Ask for receipts, URA tells Ugandans

Apr 21, 2016

Import and export volumes declined from January to March 2016 wiping away gains that had been registered in the first six months of the 2015/16 financial year. The Uganda Revenue Authority (URA) must now collect sh3.3 trillion in the next three months.

As the heat from the 2016 presidential and parliamentary elections starts to cool off, the taxman has realised a sh194b deficit for the first nine months and is coming to collect from small business owners. It's time to buckle up.

Import and export volumes declined from January to March 2016 wiping away gains that had been registered in the first six months of the 2015/16 financial year. The Uganda Revenue Authority (URA) must now collect sh3.3 trillion in the next three months.

In efforts to collect the largest amount of taxes in URA's history, Dickson Kateshumbwa, the acting Uganda Revenue Authourity (URA) Commissioner General has urged Ugandans to insist on receipts for all purchases; he explained that small business owners will be required to present copies of receipts issued and received during tax assessment.

The tax register had about 780,000 businesses at the end of August 2015 according to the URA. The taxman is looking to expand the tax register in efforts to finance Uganda's ambitions of joining the league of first world nations by 2040.

The taxman has silently been mapping out small businesses such as bars, garages, the fishing community, hardware stores and maize mills around the country that may not require a TIN but should pay taxes to URA since 2015.

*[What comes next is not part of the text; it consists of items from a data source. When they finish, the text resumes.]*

Zpz_sc00237.1.g00090.1.sm.mkhc targets (part 8 of 15)
Zoysia pacifica, PlantRegMap

Genes with the motif in their promoter, continued:
Zpz_sc00237.1.g00210.1.am.mk, Zpz_sc01335.1.g00070.1.am.mk, Zpz_sc00889.1.g00110.1.sm.mk, Zpz_sc00125.1.g00190.1.am.mk, Zpz_sc01648.1.g00070.1.sm.mk, Zpz_sc00020.1.g00170.1.am.mk, Zpz_sc03163.1.g00040.1.am.mk, Zpz_sc00692.1.g00080.1.sm.mkhc, Zpz_sc01957.1.g00050.1.sm.mk, Zpz_sc02849.1.g00010.1.sm.mk, Zpz_sc00109.1.g00080.1.sm.mkhc, Zpz_sc00132.1.g00650.1.am.mk, Zpz_sc00088.1.g00210.1.am.mkhc, Zpz_sc01369.1.g00050.1.sm.mkhc, Zpz_sc00022.1.g00680.1.am.mk, Zpz_sc03206.1.g00040.1.am.mk, Zpz_sc01210.1.g00090.1.sm.mk, Zpz_sc01667.1.g00070.1.sm.mkhc, Zpz_sc00357.1.g00260.1.am.mk, Zpz_sc01304.1.g00020.1.am.mk, Zpz_sc00466.1.g00430.1.am.mkhc, Zpz_sc01846.1.g00190.1.sm.mk, Zpz_sc02787.1.g00010.1.sm.mkhc, Zpz_sc01241.1.g00260.1.am.mk, Zpz_sc00055.1.g00510.1.sm.mkhc,
Zpz_sc01711.1.g00090.1.am.mk, Zpz_sc00410.1.g00140.1.sm.mkhc, Zpz_sc03408.1.g00050.1.am.mk, Zpz_sc00077.1.g00650.1.sm.mkhc, Zpz_sc01840.1.g00030.1.sm.mkhc, Zpz_sc02124.1.g00020.1.sm.mkhc, Zpz_sc00080.1.g00210.1.sm.mkhc, Zpz_sc02256.1.g00140.1.sm.mkhc, Zpz_sc01660.1.g00080.1.sm.mkhc, Zpz_sc00372.1.g00300.1.am.mk, Zpz_sc00161.1.g00640.1.sm.mk, Zpz_sc00778.1.g00100.1.am.mk, Zpz_sc02072.1.g00060.1.sm.mkhc, Zpz_sc00282.1.g00020.1.sm.mk, Zpz_sc02359.1.g00100.1.sm.mkhc, Zpz_sc03211.1.g00060.1.sm.mkhc, Zpz_sc00855.1.g00100.1.sm.mk, Zpz_sc04679.1.g00020.1.sm.mk, Zpz_sc00187.1.g00540.1.am.mkhc, Zpz_sc00338.1.g00180.1.sm.mk, Zpz_sc01218.1.g00120.1.am.mkhc, Zpz_sc00251.1.g00110.1.am.mkhc, Zpz_sc00211.1.g00090.1.am.mk, Zpz_sc04887.1.g00030.1.am.mkhc, Zpz_sc00797.1.g00090.1.sm.mk,
Zpz_sc01602.1.g00200.1.am.mk, Zpz_sc03523.1.g00090.1.sm.mk, Zpz_sc02943.1.g00130.1.am.mk, Zpz_sc01130.1.g00150.1.sm.mk, Zpz_sc04106.1.g00010.1.am.mk, Zpz_sc00957.1.g00120.1.sm.mkhc, Zpz_sc00171.1.g00500.1.sm.mkhc, Zpz_sc04020.1.g00060.1.am.mk, Zpz_sc04557.1.g00020.1.sm.mkhc, Zpz_sc00908.1.g00240.1.sm.mk, Zpz_sc03383.1.g00010.1.am.mk, Zpz_sc01283.1.g00110.1.am.mk, Zpz_sc00284.1.g00250.1.sm.mkhc, Zpz_sc01694.1.g00050.1.sm.mkhc, Zpz_sc00308.1.g00150.1.sm.mkhc, Zpz_sc00238.1.g00550.1.sm.mk, Zpz_sc00791.1.g00030.1.es.mkhc, Zpz_sc03675.1.g00040.1.sm.mk, Zpz_sc01652.1.g00080.1.sm.mk, Zpz_sc00239.1.g00150.1.sm.mkhc, Zpz_sc00712.1.g00280.1.sm.mk, Zpz_sc03201.1.g00020.1.am.mk, Zpz_sc02381.1.g00030.1.sm.mkhc, Zpz_sc04151.1.g00020.1.sm.mk, Zpz_sc03371.1.g00050.1.sm.mkhc,
Zpz_sc00935.1.g00190.1.sm.mkhc, Zpz_sc00147.1.g00180.1.am.mk, Zpz_sc04466.1.g00020.1.am.mk, Zpz_sc01352.1.g00090.1.sm.mk, Zpz_sc00531.1.g00250.1.sm.mk, Zpz_sc02771.1.g00040.1.sm.mkhc, Zpz_sc01122.1.g00080.1.am.mkhc, Zpz_sc00836.1.g00050.1.am.mk, Zpz_sc00240.1.g00030.1.am.mk, Zpz_sc02013.1.g00080.1.sm.mk, Zpz_sc00174.1.g00230.1.sm.mkhc, Zpz_sc00086.1.g00060.1.am.mk, Zpz_sc01216.1.g00130.1.am.mkhc, Zpz_sc00095.1.g00740.1.am.mk, Zpz_sc00954.1.g00250.1.sm.mkhc, Zpz_sc01271.1.g00080.1.sm.mkhc, Zpz_sc00339.1.g00220.1.sm.mkhc, Zpz_sc00553.1.g00150.1.am.mk, Zpz_sc01457.1.g00110.1.am.mk, Zpz_sc01912.1.g00060.1.sm.mkhc, Zpz_sc00965.1.g00180.1.am.mk, Zpz_sc01027.1.g00010.1.am.mk, Zpz_sc02307.1.g00140.1.am.mk, Zpz_sc00064.1.g00310.1.am.mk, Zpz_sc01725.1.g00010.1.am.mk,
Zpz_sc02159.1.g00130.1.sm.mkhc, Zpz_sc00670.1.g00240.1.sm.mkhc, Zpz_sc02236.1.g00100.1.am.mk, Zpz_sc01919.1.g00130.1.am.mk, Zpz_sc02116.1.g00080.1.sm.mkhc, Zpz_sc00675.1.g00170.1.sm.mkhc, Zpz_sc02662.1.g00060.1.am.mk, Zpz_sc03887.1.g00010.1.am.mk, Zpz_sc05258.1.g00020.1.am.mk, Zpz_sc00121.1.g00220.1.sm.mkhc, Zpz_sc00844.1.g00150.1.sm.mkhc, Zpz_sc00374.1.g00190.1.sm.mkhc, Zpz_sc00628.1.g00140.1.sm.mk, Zpz_sc05808.1.g00030.1.am.mk, Zpz_sc02442.1.g00020.1.sm.mk, Zpz_sc01714.1.g00030.1.sm.mk, Zpz_sc01509.1.g00160.1.sm.mk, Zpz_sc00107.1.g00300.1.sm.mkhc, Zpz_sc02590.1.g00040.1.sm.mkhc, Zpz_sc00003.1.g00510.1.sm.mkhc, Zpz_sc03523.1.g00050.1.sm.mkhc, Zpz_sc00462.1.g00040.1.am.mkhc, Zpz_sc00624.1.g00110.1.sm.mk, Zpz_sc05099.1.g00020.1.am.mk, Zpz_sc01048.1.g00100.1.am.mk,
Zpz_sc00370.1.g00360.1.sm.mk, Zpz_sc01506.1.g00080.1.sm.mkhc, Zpz_sc03063.1.g00040.1.am.mk, Zpz_sc01027.1.g00060.1.am.mk, Zpz_sc00001.1.g00200.1.am.mk, Zpz_sc02824.1.g00070.1.sm.mkhc, Zpz_sc06361.1.g00010.1.am.mk, Zpz_sc02102.1.g00110.1.am.mk, Zpz_sc00196.1.g00350.1.sm.mk, Zpz_sc00485.1.g00050.1.sm.mkhc, Zpz_sc00815.1.g00100.1.am.mk, Zpz_sc00161.1.g00140.1.am.mkhc, Zpz_sc02968.1.g00080.1.am.mk, Zpz_sc00045.1.g00570.1.am.mk, Zpz_sc01425.1.g00040.1.am.mk, Zpz_sc00526.1.g00170.1.am.mk, Zpz_sc00143.1.g00580.1.sm.mk, Zpz_sc00079.1.g00400.1.am.mk, Zpz_sc01240.1.g00130.1.sm.mk, Zpz_sc00865.1.g00220.1.am.mk, Zpz_sc03480.1.g00020.1.sm.mk, Zpz_sc00121.1.g00560.1.sm.mkhc, Zpz_sc00480.1.g00010.1.am.mk, Zpz_sc00840.1.g00030.1.sm.mk, Zpz_sc00289.1.g00050.1.sm.mk,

"We have undercover officials that are estimating the average revenues of small businesses by area, and street. We will then formulate tax brackets for them. By mid- October, our officers will be moving to collect taxes from them," Jolly Kaguhangire, the URA assistant commissioner for service management revealed last year.

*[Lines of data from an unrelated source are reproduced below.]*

Chlorocyclohexane and chlorobenzene degradation - Roseiflexus castenholzii
KEGG pathway rca00361
Organism: Roseiflexus castenholzii (Prokaryotes > Bacteria > Chloroflexota > Roseiflexus)
Class: Metabolism > Xenobiotics biodegradation and metabolism

## Reactions
- 2,5-Dichloro-carboxymethylenebut-2-en-4-olide => 2,5-Dichloro-4-oxohex-2-enedioate. 2,5-Dichloro-carboxymethylenebut-2-en-4-olide + H2O <=> 2,5-Dichloro-4-oxohex-2-enedioate (R06835, EC 3.1.1.45). Catalysed by carboxymethylenebutenolidase: Rcas_2198.
- Chloroacetic acid => Glycolate. Chloroacetic acid + H2O <=> Glycolate + Hydrochloric acid (R05287, EC 3.8.1.2, 3.8.1.3). Catalysed by 2-haloacid dehalogenase: Rcas_0286, Rcas_0599; haloacetate dehalogenase: Rcas_1001.
- cis-2-Chloro-4-carboxymethylenebut-2-en-1,4-olide => 2-Chloromaleylacetate. cis-2-Chloro-4-carboxymethylenebut-2-en-1,4-olide + H2O <=> 2-Chloromaleylacetate (R05511, EC 3.1.1.45). Catalysed by carboxymethylenebutenolidase: Rcas_2198.
- trans-4-Carboxymethylenebut-2-en-4-olide => 2-Maleylacetate. trans-4-Carboxymethylenebut-2-en-4-olide + H2O <=> 2-Maleylacetate (R06838, EC 3.1.1.45). Catalysed by carboxymethylenebutenolidase: Rcas_2198.
- cis-4-Carboxymethylenebut-2-en-4-olide => 2-Maleylacetate. cis-4-Carboxymethylenebut-2-en-4-olide + H2O <=> 2-Maleylacetate (R03893, EC 3.1.1.45). Catalysed by carboxymethylenebutenolidase: Rcas_2198.
- Protoanemonin => cis-Acetylacrylate. Protoanemonin + H2O <=> cis-Acetylacrylate (R05510, EC 3.1.1.45). Catalysed by carboxymethylenebutenolidase: Rcas_2198.
- 4-Chlorocatechol => 5-Chloro-2-hydroxymuconic semialdehyde. 4-Chlorocatechol + Oxygen <=> 5-Chloro-2-hydroxymuconic semialdehyde (R05406, EC 1.13.11.2). Catalysed by catechol 2,3-dioxygenase: Rcas_2280.
- 2,3,5-Trichlorodienelactone => 2,3,5-Trichloromaleylacetate. 2,3,5-Trichlorodienelactone + H2O <=> 2,3,5-Trichloromaleylacetate (R09136, EC 3.1.1.45). Catalysed by carboxymethylenebutenolidase: Rcas_2198.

Henry Saka, the URA commissioner for domestic taxes added: "Many Ugandans simply open up businesses without being aware of their obligations such as paying for licenses and taxes. Sometimes, informal business owners wrongly assume that they are not supposed to pay taxes to the URA after they pay local government taxes."

She noted that the project is expected to deliver taxes from at least 80,000 small businesses by the end of the financial year 2015/16. Though the informal sector employs between 70% and 80% of the total working force, its contribution to taxes is dismal.